SOURCE MATERIAL:
MNXR166136: S-adenosyl-L-methionine:xanthotoxol O-methyltransferase

Reaction: S-adenosyl-L-homocysteine (MNXM1102167) + H(+) (MNXM1) + an 8-methoxyfurocoumarin (MNXM739515) = S-adenosyl-L-methionine (MNXM1363767) + an 8-hydroxyfurocoumarin (MNXM739513)
Mass and charge balanced.
Compounds:
- S-adenosyl-L-homocysteine (MNXM1102167; chebi:57856), C14H20N6O5S, charge 0, SMILES NC1=NC=NC2=C1N=CN2[C@@H]1O[C@H](CSCC[C@H]([NH3+])C(=O)[O-])[C@@H](O)[C@H]1O
- H(+) (MNXM1; mnx:PROTON), H, charge 1, SMILES [H+]
- an 8-methoxyfurocoumarin (MNXM739515; chebi:52028), C12H3O4*5, charge 0, SMILES [*]C1=C([*])C2=C([*])C3=C(OC(=O)C([*])=C3[*])C(OC)=C2O1
- S-adenosyl-L-methionine (MNXM1363767; chebi:59789), C15H23N6O5S, charge 1, SMILES C[S+](CC[C@H]([NH3+])C(=O)[O-])C[C@H]1O[C@@H](N2C=NC3=C2N=CN=C3N)[C@H](O)[C@@H]1O
- an 8-hydroxyfurocoumarin (MNXM739513; chebi:52025), C11HO4*5, charge 0, SMILES [*]C1=C([*])C2=C([*])C3=C(OC(=O)C([*])=C3[*])C(O)=C2O1
EC numbers: 2.1.1.70 (8-hydroxyfuranocoumarin 8-O-methyltransferase)

The same reaction in each source database:
- Rhea 21244: an 8-hydroxyfurocoumarin + S-adenosyl-L-methionine = an 8-methoxyfurocoumarin + S-adenosyl-L-homocysteine + H(+)
- ModelSEED rxn17431 (S-adenosyl-L-methionine:xanthotoxol O-methyltransferase; 2.1.1.70-RXN.c; 8-hydroxyfuranocoumarin 8-O-methyltransferase; S-adenosyl-L-methionine-xanthotoxol O-methyltransferase; S-adenosyl-L-methionine:8-hydroxyfuranocoumarin 8-O-methyltransferase; S-adenosyl-L-methionine:8-hydroxyfurocoumarin 8-O-methyltransferase; SAM:xanthotoxol O-methyltransferase; XMT; furanocoumarin 8-O-methyl-transferase; furanocoumarin 8-methyltransferase; xanthotoxol 8-O-methyltransferase; xanthotoxol O-methyltransferase; xanthotoxol methyltransferase): S-Adenosyl-L-methionine + 8-Hydroxyfurocoumarins = S-Adenosyl-homocysteine + H+ + 8-Methoxyfurocoumarins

ABOUT THIS EXERCISE: Nothing but the lines from the one holding "EC numbers: 2.1.1.70" through the last line of the data may be output, and each must match exactly.

WRITTEN SOLUTION:
EC numbers: 2.1.1.70 (8-hydroxyfuranocoumarin 8-O-methyltransferase)

The same reaction in each source database:
- Rhea 21244: an 8-hydroxyfurocoumarin + S-adenosyl-L-methionine = an 8-methoxyfurocoumarin + S-adenosyl-L-homocysteine + H(+)
- ModelSEED rxn17431 (S-adenosyl-L-methionine:xanthotoxol O-methyltransferase; 2.1.1.70-RXN.c; 8-hydroxyfuranocoumarin 8-O-methyltransferase; S-adenosyl-L-methionine-xanthotoxol O-methyltransferase; S-adenosyl-L-methionine:8-hydroxyfuranocoumarin 8-O-methyltransferase; S-adenosyl-L-methionine:8-hydroxyfurocoumarin 8-O-methyltransferase; SAM:xanthotoxol O-methyltransferase; XMT; furanocoumarin 8-O-methyl-transferase; furanocoumarin 8-methyltransferase; xanthotoxol 8-O-methyltransferase; xanthotoxol O-methyltransferase; xanthotoxol methyltransferase): S-Adenosyl-L-methionine + 8-Hydroxyfurocoumarins = S-Adenosyl-homocysteine + H+ + 8-Methoxyfurocoumarins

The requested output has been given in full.